Papers may be written in whatever voice you choose :-)
Some journals might specify, but contra. @herring's answer, I don't recall any biomed journals requiring one or the other. Some "authorities" argue that this passive voice is less exciting or authentic. This is probably true in regular writing but makes methods sections a string of "I/We did X. Then we did Y. Then we did Z.", which is also jarring.
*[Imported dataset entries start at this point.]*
Pathway: Metabolic pathways - Massilia sp. H-1
KEGG pathway mash01100
Organism: Massilia sp. H-1 (Prokaryotes > Bacteria > Pseudomonadati > Pseudomonadota)
Only part of this genome's gene assignments is listed here.
Class: Pathway map

Reactions
* (3R)-3-Hydroxybutanoyl-[acyl-carrier protein] <=> But-2-enoyl-[acyl-carrier protein]. (3R)-3-Hydroxybutanoyl-[acyl-carrier protein] <=> But-2-enoyl-[acyl-carrier protein] + H2O (R04428, EC 4.2.1.59). Catalysed by 3-hydroxyacyl-[acyl-carrier-protein] dehydratase: fabZ (LP419_37305).
* (3R)-3-Hydroxyhexanoyl-[acyl-carrier protein] <=> trans-Hex-2-enoyl-[acp]. (3R)-3-Hydroxyhexanoyl-[acyl-carrier protein] <=> trans-Hex-2-enoyl-[acp] + H2O (R04954, EC 4.2.1.59). Catalysed by 3-hydroxyacyl-[acyl-carrier-protein] dehydratase: fabZ.
* (3R)-3-Hydroxyoctanoyl-[acyl-carrier protein] <=> trans-Oct-2-enoyl-[acp]. (3R)-3-Hydroxyoctanoyl-[acyl-carrier protein] <=> trans-Oct-2-enoyl-[acp] + H2O (R04537, EC 4.2.1.59). Catalysed by 3-hydroxyacyl-[acyl-carrier-protein] dehydratase: fabZ.
* (3R)-3-Hydroxydecanoyl-[acyl-carrier protein] <=> trans-Dec-2-enoyl-[acp]. (3R)-3-Hydroxydecanoyl-[acyl-carrier protein] <=> trans-Dec-2-enoyl-[acp] + H2O (R04535, EC 4.2.1.59). Catalysed by 3-hydroxyacyl-[acyl-carrier-protein] dehydratase: fabZ.
* (3R)-3-Hydroxydodecanoyl-[acyl-carrier protein] <=> trans-Dodec-2-enoyl-[acp]. (3R)-3-Hydroxydodecanoyl-[acyl-carrier protein] <=> trans-Dodec-2-enoyl-[acp] + H2O (R04965, EC 4.2.1.59). Catalysed by 3-hydroxyacyl-[acyl-carrier-protein] dehydratase: fabZ.
* (3R)-3-Hydroxytetradecanoyl-[acyl-carrier protein] <=> trans-Tetradec-2-enoyl-[acp]. (3R)-3-Hydroxytetradecanoyl-[acyl-carrier protein] <=> trans-Tetradec-2-enoyl-[acp] + H2O (R04568, EC 4.2.1.59). Catalysed by 3-hydroxyacyl-[acyl-carrier-protein] dehydratase: fabZ.
* (3R)-3-Hydroxypalmitoyl-[acyl-carrier protein] <=> trans-Hexadec-2-enoyl-[acp]. (3R)-3-Hydroxypalmitoyl-[acyl-carrier protein] <=> trans-Hexadec-2-enoyl-[acp] + H2O (R04544, EC 4.2.1.59). Catalysed by 3-hydroxyacyl-[acyl-carrier-protein] dehydratase: fabZ.
* Oxaloacetate + Acetyl-CoA <=> Citrate. Citrate + CoA <=> Acetyl-CoA + H2O + Oxaloacetate (R00351, EC 2.3.3.1). Catalysed by citrate synthase: gltA (LP419_31600).
* (S)-2-Acetolactate <=> 3-Hydroxy-3-methyl-2-oxobutanoic acid (R05071, EC 1.1.1.86). Catalysed by ketol-acid reductoisomerase: ilvC (LP419_32585).
* 3-Hydroxy-3-methyl-2-oxobutanoic acid => (R)-2,3-Dihydroxy-3-methylbutanoate. (R)-2,3-Dihydroxy-3-methylbutanoate + NADP+ <=> 3-Hydroxy-3-methyl-2-oxobutanoic acid + NADPH + H+ (R04440, EC 1.1.1.86). Catalysed by ketol-acid reductoisomerase: ilvC.
* (S)-2-Acetolactate => (R)-2,3-Dihydroxy-3-methylbutanoate. (R)-2,3-Dihydroxy-3-methylbutanoate + NADP+ <=> (S)-2-Acetolactate + NADPH + H+ (R04439, EC 1.1.1.86). Catalysed by ketol-acid reductoisomerase: ilvC.
* (S)-2-Aceto-2-hydroxybutanoate <=> (R)-3-Hydroxy-3-methyl-2-oxopentanoate (R05069, EC 1.1.1.86). Catalysed by ketol-acid reductoisomerase: ilvC.
* (R)-3-Hydroxy-3-methyl-2-oxopentanoate => (R)-2,3-Dihydroxy-3-methylpentanoate. (R)-2,3-Dihydroxy-3-methylpentanoate + NADP+ <=> (R)-3-Hydroxy-3-methyl-2-oxopentanoate + NADPH + H+ (R05068, EC 1.1.1.86). Catalysed by ketol-acid reductoisomerase: ilvC.
* 5-(5-Phospho-D-ribosylaminoformimino)-1-(5-phosphoribosyl)-imidazole-4-carboxamide <=> N-(5'-Phospho-D-1'-ribulosylformimino)-5-amino-1-(5''-phospho-D-ribosyl)-4-imidazolecarboxamide (R04640, EC 5.3.1.16). Catalysed by phosphoribosylformimino-5-aminoimidazole carboxamide ribotide isomerase: hisA (LP419_20885).
* N-(5'-Phospho-D-1'-ribulosylformimino)-5-amino-1-(5''-phospho-D-ribosyl)-4-imidazolecarboxamide <=> D-erythro-1-(Imidazol-4-yl)glycerol 3-phosphate. N-(5'-Phospho-D-1'-ribulosylformimino)-5-amino-1-(5''-phospho-D-ribosyl)-4-imidazolecarboxamide + L-Glutamine <=> D-erythro-1-(Imidazol-4-yl)glycerol 3-phosphate + 1-(5'-Phosphoribosyl)-5-amino-4-imidazolecarboxamide + L-Glutamate (R04558, EC 4.3.2.10). Catalysed by imidazole glycerol-phosphate synthase subunit HisH: hisH (LP419_28535).
* Glycine <=> Ammonia. Glycine + Tetrahydrofolate + NAD+ <=> 5,10-Methylenetetrahydrofolate + Ammonia + CO2 + NADH + H+ (R01221, EC 1.4.1.27). Catalysed by glycine cleavage system H protein: gcvH (LP419_37075).
* 3-Hydroxyglutaryl-[acp] methyl ester <=> Enoylglutaryl-[acp] methyl ester. 3-Hydroxyglutaryl-[acp] methyl ester <=> Enoylglutaryl-[acp] methyl ester + H2O (R10117, EC 4.2.1.59). Catalysed by 3-hydroxyacyl-[acyl-carrier-protein] dehydratase: fabZ.
* 3-Hydroxypimeloyl-[acp] methyl ester <=> Enoylpimeloyl-[acp] methyl ester. 3-Hydroxypimeloyl-[acp] methyl ester <=> Enoylpimeloyl-[acp] methyl ester + H2O (R10121, EC 4.2.1.59). Catalysed by 3-hydroxyacyl-[acyl-carrier-protein] dehydratase: fabZ.
* Phenylacetyl-CoA <=> 2-(1,2-Epoxy-1,2-dihydrophenyl)acetyl-CoA. Phenylacetyl-CoA + Oxygen + NADPH + H+ <=> 2-(1,2-Epoxy-1,2-dihydrophenyl)acetyl-CoA + H2O + NADP+ (R09838, EC 1.14.13.149). Catalysed by ring-1,2-phenylacetyl-CoA epoxidase subunit PaaC: paaC (LP419_24905).
* 2-Phospho-4-(cytidine 5'-diphospho)-2-C-methyl-D-erythritol <=> 2-C-Methyl-D-erythritol 2,4-cyclodiphosphate. 2-Phospho-4-(cytidine 5'-diphospho)-2-C-methyl-D-erythritol <=> 2-C-Methyl-D-erythritol 2,4-cyclodiphosphate + CMP (R05637, EC 4.6.1.12). Catalysed by 2-C-methyl-D-erythritol 2,4-cyclodiphosphate synthase: ispF (LP419_32890).
* 1-(2-Carboxyphenylamino)-1-deoxy-D-ribulose 5-phosphate <=> Indoleglycerol phosphate. 1-(2-Carboxyphenylamino)-1-deoxy-D-ribulose 5-phosphate <=> Indoleglycerol phosphate + CO2 + H2O (R03508, EC 4.1.1.48). Catalysed by indole-3-glycerol phosphate synthase: trpC (LP419_14400).
* L-Histidine <=> Hercynine. L-Histidine + 3 S-Adenosyl-L-methionine + H+ <=> Hercynine + 3 S-Adenosyl-L-homocysteine (R01169, EC 2.1.1.44). Catalysed by L-histidine Nalpha-methyltransferase: egtD (LP419_03465).
* S-Adenosyl-L-methionine <=> S-Adenosyl-L-homocysteine. S-Adenosyl-L-methionine + DNA cytosine <=> S-Adenosyl-L-homocysteine + 5-Methylcytosine in DNA (R04858, EC 2.1.1.37). Catalysed by DNA (cytosine-5)-methyltransferase 1: dcm (LP419_21745).
* UDP-2-acetamido-2,6-dideoxy-beta-L-talose <=> UDP-N-acetyl-beta-L-fucosamine (R10676, EC 5.1.3.28). Catalysed by UDP-N-acetyl-L-fucosamine synthase: wecB (LP419_28570).
* Nitrite <=> Ammonia. Ammonia + 3 NAD+ + 2 H2O <=> Nitrite + 3 NADH + 3 H+ (R00787, EC 1.7.1.15). Catalysed by nitrite reductase (NADH) small subunit: nirD (LP419_36185).
* UDP-N-acetyl-alpha-D-glucosamine <=> UDP-N-acetyl-D-mannosamine (R00420, EC 5.1.3.14). Catalysed by UDP-N-acetylglucosamine 2-epimerase (non-hydrolysing): wecB (LP419_07585).
* (3R)-3-Hydroxyoctadecanoyl-[acyl-carrier protein] <=> (2E)-Octadecenoyl-[acp]. (3R)-3-Hydroxyoctadecanoyl-[acyl-carrier protein] <=> (2E)-Octadecenoyl-[acp] + H2O (R07764, EC 2.3.1.-, 4.2.1.-). Catalysed by 3-hydroxyacyl-[acyl-carrier-protein] dehydratase: fabZ.
* Phenylacetyl-CoA <=> Phenylacetic acid. Phenylacetyl-CoA + H2O <=> Phenylacetic acid + CoA (R09840, EC 3.1.2.-). Catalysed by acyl-CoA thioesterase: paaI (LP419_24940).
* sn-Glycerol 3-phosphate <=> 1-Acyl-sn-glycerol 3-phosphate. Acyl phosphate + sn-Glycerol 3-phosphate <=> 1-Acyl-sn-glycerol 3-phosphate + Orthophosphate (R12241, EC 2.3.1.275). Catalysed by acyl phosphate:glycerol-3-phosphate acyltransferase: plsY (LP419_26110).
* (3R)-3-Hydroxyacyl-[acyl-carrier protein] <=> trans-2,3-Dehydroacyl-[acyl-carrier protein]. (3R)-3-Hydroxyacyl-[acyl-carrier protein] <=> trans-2,3-Dehydroacyl-[acyl-carrier protein] + H2O (R10208, EC 4.2.1.59). Catalysed by 3-hydroxyacyl-[acyl-carrier-protein] dehydratase: fabZ.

I suggest deciding based on what need to be emphasised in each sentence. Sometimes, the only important part of the sentence is the thing that was done. Use the passive voice there. For example, you might write something like:
After thawing, tissue samples were fixed in 4% PFC, dissolved in 1x PBS, for 15 minutes. They were then prepared for immunohistochemistry by washing them in 1x PBS (5 minutes), permeabilizing them (2X SSC for 5 minutes), and dehydrating them using a series of ethanol baths (70%, 95%, 99%, 100%; 5 minutes each).
Here, no one really cares who processed the tissue samples--it could be the first author, it could be the last author, or it could even be a robot or an external company. The reader cares about what was done.
Other times, the identity of the do-er is more important. These cases call for the active voice. Consider something like this:
Other Folks et al. (2016) collected data from a broad sample of cells. However, we hypothesised that this effect only occurs in a specific subpopulation of dividing cells. To test this, we used.... "
Because the text compares your work with someone else's, the reader cares about who did what. The active voice emphasises this, but maybe steals a little thunder from the actual action.